Data records
════════════════════

Column: 41467_2022_34255_MOESM7_ESM.xlsx-CNT_PC-gene
Caption: based on unsupervised clustering and gene activities of lineage markers (Fig. 2b–d, Supplementary Data **4**)  Supplementary Data 4
Genes (1071): PEMT, RAB11FIP3, LLGL2, BAK1, SH3TC1, ODAD3, RACK1, PRMT2IP, RNPEPL1, ZMIZ1, ACTG1, DOCK1, HOXD1, ATP8B1, TRAPPC9, NFATC4, PGAP3, FAM110B, FOSL2, SLC16A13, ABHD14A-ACY1, MEF2D, RHOBTB3, PCID2, PROM2, GPR146, SLC16A5, RBM47, ZNRF1, NR4A1, NHERF1, GNAI2, CKMT2, SLFN5, MAFF, TNS3, FTH1, LRRC75B, GNG7, SERTAD4, C11orf91, DPF3, GNAS, BHLHE41, HOXC10, AQP11, NADK, SEMA3B, ARHGEF38, VDR, RNF24, COL4A3, NT5DC3, GALNT3, HOXB3, HOXB8, KCTD12, RECQL5, TMEM213, RAB13, IP6K3, CABLES1, OPTC, G0S2, CD24, MYO1C, NR4A2, CLSTN1, LMTK3, RAB35, GLYATL1, STARD8, KRT19, GDF7, SLC1A1, PLEKHA2, FLII, ZNF462, CDK18, NISCH, SNX10, TBCD, HOXD10, FNIP2, OBSCN, PIEZO1, GPT2, RAD9A, ZDHHC1, FMOD, CLIC4, SCAMP4, TBX2, TXN2, ANKRD11, TMC8, S100A6, KCNJ6, ORMDL3, LDLR, DUS3L, C3orf52, HIVEP3, POLE3, STK24, HS1BP3, LSS, SLC16A9, WDR72, PHF2, CYB561, GPRIN2, POFUT4, VASP, ZC3H12A, PARD6B, PHLDA2, GPD1, TRAK1, KHK, FAM167A, CSRNP1, TTBK1, BCAR3, DHRSX, RIN2, SEMA4B, NFKBIA, PTPRJ, IRF6, BCL9, TRIM29, RMI2, SQSTM1, H4C16, GLIS1, SPECC1, GCGR, DNAJB2, ST3GAL1, PLEKHB2, CUEDC1, TMEM95, EPCAM, AIF1L, TSPAN15, HS3ST3B1, NEURL3, SHISA3, LNX1, CAPN1, C1orf167, SREBF1, CDKAL1, NFX1, MRAS, DKKL1, KLF7, TWF2, NUP93, RASAL1, PLEKHA7, ETV1, SLC9A3, TWSG1, TINAGL1, MT1E, CD164, ANKRD33B, MAN1C1, EPHA7, DUSP8, GPC1, ZNF808, LPAR5, EMX2, IMPDH1, SLC25A25, SPIDR, TMEM184A, IQCH, CTSB, SPTB, AMPD3, ZNF70, LCN12, PRKAG2, SCIN, PDE4A, ELF3, METTL25B, PLCD1, C2orf42, IL17RD, ADAP1, H3-3B, CLEC11A, SYT13, CAMKK1, ME3, SCRN2, ITPR3, SAMD1, CELSR3, ZNF93, ARHGEF10L, METRNL, CSRP1, ATP6V1B1, EPAS1, SLC22A5, MUC1, PHF13, AGO2, DNAH9, TMEM135, CHD9, ADRA1B, SLC38A1, ITPKB, POU3F3, BCL10, TAGLN2, CRTC1, PGPEP1, PLAUR, KCNC4, CLDN3, NAT9, CAMK2N1, GRHL2, QTGAL, NR3C1, P2RY6, EEIG1, HOXD9, UGT1A7, MICAL3, TET3, ATP1B3, BNIP3L, TP53INP2, RUSC2, ZC3H3, PRKG1, AQP5, MAP7D1, ALDH4A1, CXCR5, SPTBN2, CDK10, ID3, CTDNEP1, CASP7, GCNT4, SH3BP4, CCDC12, FLNA, ARID5B, XKR8, TEX13C, EPOR, OCLN, IQSEC3, CLCNKB, TJP2, RNLS, SREBF2, H2BC5, BRF1, SLC1A5, CD63, AMBP, RHBG, CDC42BPB, RUSF1, DST, RAB20, KCNQ1, NR2F1, CD82, DIDO1, ANKRD46, HK1, MAL2, AQP2, OSBPL10, WDR45B, RASAL3, RASD1, PTP4A2, KLF13, KDM2B, DUSP14, SEPTIN9, CLU, BAIAP2L1, NAA25, NUDT18, PTH1R, PER1, SPACA6, PITPNM2, CAMTA1, HOXD8, SUSD3, FAM20C, PDP2, UGT8, MACC1, AKT2, SLC41A3, PLA2G6, MIOX, CPA5, TENT5B, GGT1, NECTIN4, HEY2, PLEKHA6, TMT1A, KCNK5, LRATD1, NSD1, ADM, RAB11FIP5, GOLGA1, PPP1R27, CAPS, ZNF516, RPAIN, MRTFA, TMEM51, MSI2, SLC6A6, CYP51A1, RBKS, GNB5, ARHGEF17, ZNF667, TEX44, EIPR1, NHLRC4, MNT, FXYD4, EEFSEC, MAP2K3, DOK4, PPP4R1, RAP1GAP, SPNS3, MROH1, KAZN, ERICH1, LGALS1, STK32C, TEAD3, EFNA5, RAD51B, HES4, GPT, MYADM, CMBL, CAPN2, EPHA2, BAIAP2, TAF11, RAB34, GIPC1, GMDS, VPS18, ITGB6, ARL3, ARPC1B, TTC38, TMEM115, LIPT1, AGPAT2, SOCS3, PCDH1, ATXN7L1, SLC34A1, TLN2, PEPD, PFKP, IL17RB, FLOT1, MT1X, NCOR2, DLGAP1, SNX9, FOXH1, ERGIC1, VAV2, TRPM3, CNOT12, ESRP1, UBXN10, HES1, JMJD1C, ABCB9, NSUN4, ADGRG1, HIC1, MYH9, ITPR1, PCK2, RAB40C, SMARCD3, PYGB, PRSS8, SAMD11, MGLL, COQ7, CDC40, MED9, SLC37A4, TACSTD2, KLHL14, RAB11FIP1, UNC5CL, PROCA1, UPK2, ANPEP, POLN, SOX13, HDAC4, ARL4D, TRABD, PCDH7, RCOR2, ERLN, NFKB2, GRINA, STRADA, B4GALNT3, SAPCD2, BIN1, PRSS22, LIF, THRA, PSMG4, PLSCR2, BCL2, PRDX2, CHAF1B, SEMA4C, GSE1, TMEM238L, EPHB2, MED24, ENTPD2, ABCC6, ARHGEF10, POU6F1, EGFLAM, ARG2, ETNK2, C15orf61, SYNGAP1, LRRC8B, NUP214, OSBPL1A, SOX12, FHDC1, PLB1, PDLIM4, UCP2, CSRP2, SLC7A1, CHIT1, AUTS2, ASPNAT, DACH1, PIM3, ZNF584, DHRS3, EDN2, PTK6, SACK1B, CGNL1, NANOS3, EIF4G1, ATP2B4, NFKBIE, IRF2BP1, SRGAP1, SPIRE1, MAPKAPK2, PPARG, OSBPL6, ST3GAL4, CCN4, GADD45B, CDC42BPG, SLC12A7, USP11, SFMBT2, ID1, ACOT2, S100A2, MYO18A, PLK2, PCK1, RIPOR1, CLMN, SCNN1G, SLC2A9, SIX4, SESN2, DMGDH, IFI30, CRTC3, STX10, HSPA12A, ZNF98, COPZ2, SOX4, HNF1A, NCS1, PLA2G15, LRP5, PEDS1, NDRG1, ITPK1, IL40, PRDM11, RDH10, SCARB1, SEMA6A, IRS2, SAMD8, PEX14, PSMG3, C2CD3, RRAD, TERF2, BHLHE40, TNS1, WFDC2, MAL, TOP6BL, VAC14, MYOF, NHSL3, IRS1, GLI4, PAQR5, RBX1, RUNX1, KRT17, WNK1, NAV2, NR4A3, TPD52L1, GGA1, BACE2, PLEKHO2, HSP90AB1, MAST4, GPRC5A, ALDH3B1, PAPPA, PRR36, ST14, NECTIN3, SDC2, MYCBPAP, ZSWIM4, GALNT14, HLF, DNAAF3, RARG, DNMT3A, ZSCAN18, GOLGA2, ZNRF2, PAPLN, RALGDS, PDZK1IP1, EFEMP2, SERINC2, WBP1L, SRSF1, NFIC, BSG, HMOX2, AK4, PRSS36, BCAR1, TANGO2, CASZ1, AQP3, LMNA, SGPP1, S100A11, ANXA11, CSF1, ZNF165, TMEM120A, C4orf36, SPTBN1, RBPMS, SLC29A1, MPPED2, DGKE, DTX4, ARHGAP29, ZFPM1, TMEM127, PTMA, ANK3, MTCL2, LETM2, PAK1, TRAF3IP2, EXPH5, LRP8, SSBP4, PPARGC1B, GDF15, GRHPR, SLC22A11, CTSH, MAFK, REL, BNIP1, GSN, SYT7, BOP1, CCDC85C, EHD4, ZNF76, MBD6, TC2N, EPB41L4B, EIF6, SLC7A6, SPINT1, FBXL22, KCNIP2, FOS, CDC42EP4, TANC1, CTSD, HOXD3, MCF2L, WDR18, MOAP1, CDC42EP1, TRIM46, AASS, BUB1B-PAK6, TRIM39, KIAA2013, USP36, MBOAT2, TRIM2, HOXD11, FGFR4, INTS1, NOL4L, MYCL, C2CD4D, TGFA, FRMD3, RASL11A, PPIL6, SLC25A51, DEDD2, NTN3, SLC25A4, KLF15, PTGES2, ZC3HC1, ERO1A, BTBD9, UPP2, ILF3, CHD3, RNF223, SLC9A2, PLLP, DAZAP1, LRRFIP1, CDC50B, RHOV, BCAT2, EMP3, PKM, PPP2R1B, PISD, FURIN, CHLSN, SLC16A7, WSB2, TBC1D10A, TNFRSF14, MSRB1, PLPP5, NOTCH3, EPHX1, ATF3, AFAP1L2, ACADVL, SNX5, KCNIP3, GPRC5C, C10orf95, TRIOBP, FMNL1, NIPAL1, SHROOM3, ULBP3, OTUB1, PGAP6, TRAM2, TBC1D24, PLCG2, TCF7L1, MBP, DDIT4, HIPK2, IRX5, NCR3LG1, TBC1D9, PIGU, MYRF, IQSEC1, KCNJ1, IQCK, FARP1, FGFR3, FOXC1, GPRC5B, IER2, TJP3, PFKL, CD55, ZNF697, PAX8, CSDC2, PRR15L, TFEB, ATP11A, HDAC7, PRPF38B, GTF2IRD1, AKT3, ESPN, TPST1, SSH1, ARHGAP27, KCNC3, EHMT1, DOT1L, RHOG, TMPRSS2, GPER1, CDH1, GALE, TNFRSF12A, ZNF503, FRMD8, RETREG1, ABTB2, TSR1, SH2D3A, TTYH3, MT1G, MYO1F, SKI, PRR15, KLC1, MYLK, PPL, DOK7, TUBA1C, MLLT1, RARA, B3GNT8, CDC42EP2, ARHGAP45, CHMP2B, NEBL, NBEAL2, FUT6, EPS8L2, FXYD6-FXYD2, XPR1, TNFRSF19, ERCC1, TOR4A, CIRBP, HM13, FOXP2, CLDN4, BACH2, PCSK5, UGT2B7, GSR, H4C2, SFXN5, CRYL1, ACTB, DDR1, AP5B1, RELB, CTC1, SLC26A6, BANP, CD9, PBX1, RABIF, HMGA1, AHCY, FKBP5, ATP6V0D1, FAM167B, DUSP1, NXNL2, ZBTB16, CA11, CDH16, FAIM2, NOTCH1, WSB1, ESRRG, ZNF710, ZFP36L1, RAPH1, AHNAK, HOOK2, PPARGC1A, SOCS2, MIEF2, DMPK, IL6R, CXXC5, ARID3A, SLC45A3, ICA1, HS6ST1, ALDH1A2, PLA2G4F, IGFBP3, H1-10, COA8, XIRP1, MECOM, APOE, LGALS3, KRT80, MT2A, MARCHF10, HRAS, BAHCC1, PDE10A, H1-2, SLC25A29, TSKU, ABCA1, SMPDL3A, ATN1, TOX3, SPMIP3, C1orf116, SATB2, SARDH, NOS1AP, KCTD8, CORO7-PAM16, ERBB2, PTPRF, MSL1, TACC1, LIMCH1, NT5DC2, KCNK1, SMAD3, MYO10, NELFA, FBXL16, GATA3, SIGIRR, SLC22A23, ARHGEF19, H4C8, RHOD, REPIN1, SLC45A4, FADS2, RASGRP1, HUNK, PWWP2B, PUF60, TACC2, DAB2, DAB2IP, PSMA6, USP2, ANKRD9, TLE5, SHH, GRID2IP, RAI1, SLC16A12, POGLUT3, ZEB2, A4GALT, GUCD1, RASSF4, CYP8B1, POLR1A, ANXA2, KCNK17, ERRFI1, SCNN1A, EFCAB14, LTBP4, HSPG2, CD37, SUSD1, LEP, LMX1B, RBP5, PFKFB3, DBN1, SLC2A1, FBXL19, GPR37L1, EMILIN1, CACHD1, LAD1, CDH2, CXADR, SLC29A2, GCAT, ENTPD8, GRAMD1A, SLC67A1, BTG3, DENND2D, ABCA2, MACROD1, RASEF, PRDM16, PRR35, NIBAN2, SDC1, IER3, IGF1R, FSTL4, PDE12, PGM1, TIMP3, DSEL, CATIP, SOD3, SEMA4D, GPRIN3, BICDL1, MYO1B, BARX2, IQCC, SIM1, CCDC88C, KIF26B, CA5A, MYO7A, SEMA3F, SLC5A10, JUND, NIPA1, EPB41L1, ECE1, POU5F1, ACSF2, NUAK2, GATA2, NRG1, CXCL14, FHOD3, JUP, SH3GLB2, KRT8, NR0B2, LHX1, TK2, FAM81A, PABPC4, TMEM37, RAN, TPCN1, DEFB1, KBTBD11, SLC47A2, BCL2L1, PPDPF, TUBA4B, FGD2, EGR1, BTG2, TRERF1, LBH, SELENBP1, ZBTB4, PITPNM1, NRCAM, DTNB, BLVRB, PCGF5, IDH2, PLEKHG3, C9orf50, ITGA3, BBC3, TFAP2A, ADAMTS15, PLEKHG6, TGFBR3, AKAP13, NOLC1, IGFBP4, CAMSAP1, PDE5A, HOXA10, NFATC1, BCL7A, TMEM120B, GAB2, UCK2, ALS2CL, AHDC1, RXRA, TMEM52B, LITAF, RAP1GAP2, SQLE, CHFR, GSPT1, NECAB3, EMX1, HSPB7, BCR, ZYX, SOCS1, CMIP, UTRN, DCPS, PLXNA2, ERBB4, SZT2, COL1A1, FAM149A, HMGN2, HPN, LAMB1, LOXL1, KSR1, ANKRD2, LRP2, CRIP2, SYT8, PNRC1, SLC19A1, AGPAT3, SGPP2, SPX, SLC47A1, SPC24
Column: 41467_2026_78816_MOESM1_ESM.xlsx-8_mGWAS_gnomAD_Rare-gene_symbol
Genes (349): ACY1, ENDOG, ELOVL3, NLK, GPX1, ACSM1, NGEF, DNM1, MRI1, WFDC9, HPSE2, ZER1, ZFYVE1, TKFC, VSX2, INPP5D, SYNDIG1L, PPARA, TTC23L, BRIX1, ACSM2A, CLDN10, TRPC4AP, GSS, DCAF1, TBC1D22A, BPIFA3, SIPA1L1, NUP188, UQCC1, TGDS, LYRM1, MROH2A, LRRC23, HEATR4, BCL7A, XKR7, CA5A, IFRD2, HCAR1, R3HCC1L, MYH11, PHF20, SETD1B, FAM222B, SNTA1, WBP1L, KNTC1, DIPK1C, PYROXD2, CERS4, ERI2, LHFPL2, TMA7, GBF1, PCBP4, GPC6, BPIFB3, CHKB, BBOF1, TBC1D13, SSH2, PKIG, NEURL1, DNAH3, FBN3, KLHL18, QRICH1, GBP3, NALCN, SLC22A2, LMBRD2, RHOA, CYB5R3, CYP4B1, BLMH, PLA2G1B, AAR2, ITGBL1, SEMA3G, ACOX1, CAPSL, PEX5, ABCC4, TENT2, IL7R, MOSMO, STIL, MORN3, BPIFA2, SPTAN1, UNC119B, UQCRC1, GTF2B, SRC, RILPL2, NOL4L, PTPA, ALDH6A1, YES1, HNF1A, NT5C2, FKBP9, AOC1, CPS1, SMARCC1, NCOA6, SARM1, LDAF1, IQCF6, CYB5A, DMBX1, TRUB2, ACSM3, GOSR1, TM9SF2, CABP1, EFCAB8, RFLNA, VWCE, PIGU, JPH2, PDRG1, USP40, WNT7B, ASXL1, SLC33A2, SETD2, AGXT2, TTC38, DCAF12, CDC25A, TRIM8, MMP24, HPS1, CACNA2D2, CELSR1, DOCK3, DLGAP4, CCDC71, PCCA, CACNA1A, EFCAB5, MIGA2, MST1, MAPRE1, RAI14, TMTC4, PKN2, NSRP1, TNFAIP1, PCGF6, TMEM275, BEST1, WFDC2, SLC8A3, CFAP251, CYP4A11, TRIAP1, DPF3, IP6K1, ABCD4, TTPAL, TMEM258, TOX2, SPPL3, EPB41L1, LIN52, VPS33A, PTPN6, CNDP1, NADK2, SUN5, CLYBL, ATPAF1, CD163L1, CNDP2, PSEN1, BPIFB6, USP19, TP53TG5, RNF10, GOT1, UQCRC2, STK4, SEMG1, CCDC62, ARSB, RGS6, RPS6KL1, HNF4A, UGT1A8, CMYA5, PRLR, OASL, BHMT2, AVL9, PSMD9, SLC22A3, A4GALT, PXN, GTSE1, UGT1A5, DMGDH, ARHGAP39, MAP3K4, PRKAR2A, CBFA2T2, MLXIP, SAG, FLOT2, ARIH2, UBA7, CIT, PTH1R, SUFU, MON1A, RAD54L2, SPEF2, YJU2B, CLIP1, KDM2B, RILPL1, RANBP3L, ADGRL1, LDB1, CC2D1A, NF1, ABCC1, IGF2R, PBRM1, TPX2, DDB1, TGIF2, ANAPC5, RSKR, COX4I2, ASIP, ITCH, COX16, WFDC10A, DHX30, GBA3, FOXN1, SOD2, CRYM, SLC27A4, ARSA, FBLN1, TRPM8, VAMP1, SCAMP1, SFMBT1, ZNF410, RAD1, KIFC2, DNAH1, ODF2, FAM161B, SYT7, ZNF407, BSN, DNAH10, TRIM47, NCOR2, RBM12, ENTPD5, UGT1A1, NFAM1, AREL1, RFX1, MYRF, ACSM5, SFXN2, MYO18A, CCDC12, DNAJC21, ZNF250, SERPINB6, DAG1, ACSM2B, ZNF341, GRAMD4, MARCHF2, VRTN, CNNM2, MYL3, DNMT3B, PODNL1, BRME1, HEMK1, UGT1A9, NQO2, GBP1, COQ5, HJURP, FGF14, GBP7, SLC68A1, SCAP, ARFGAP3, KYAT3, TAOK1, LTBP2, MTCL2, ELP6, PIPOX, POLR3E, OTOA, PDCD11, RAB11FIP4, GDF5, HOMER1, DIABLO, MED6, GCN1, DYNC2I2, ATXN10, DCAF4, BLTP2, UGT3A1, ANKS4B, CNBD2, ARL3, MAP4, FADS2, EXOC7, COMMD7, PACSIN2, BHMT, EVPL, RBM25, ADA, TBCA, BICDL1, CMPK1, DNAL1, POFUT1, P2RX7, PRAM1, BBS9, RBM6, KIAA0930, CAMKK2, POC1A, NUMB, GLE1, KLHDC4, JMY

════════════════════

In the entries above, which lines hold the word "Column"? Copy them out.

● Answer box:
Column: 41467_2022_34255_MOESM7_ESM.xlsx-CNT_PC-gene
Column: 41467_2026_78816_MOESM1_ESM.xlsx-8_mGWAS_gnomAD_Rare-gene_symbol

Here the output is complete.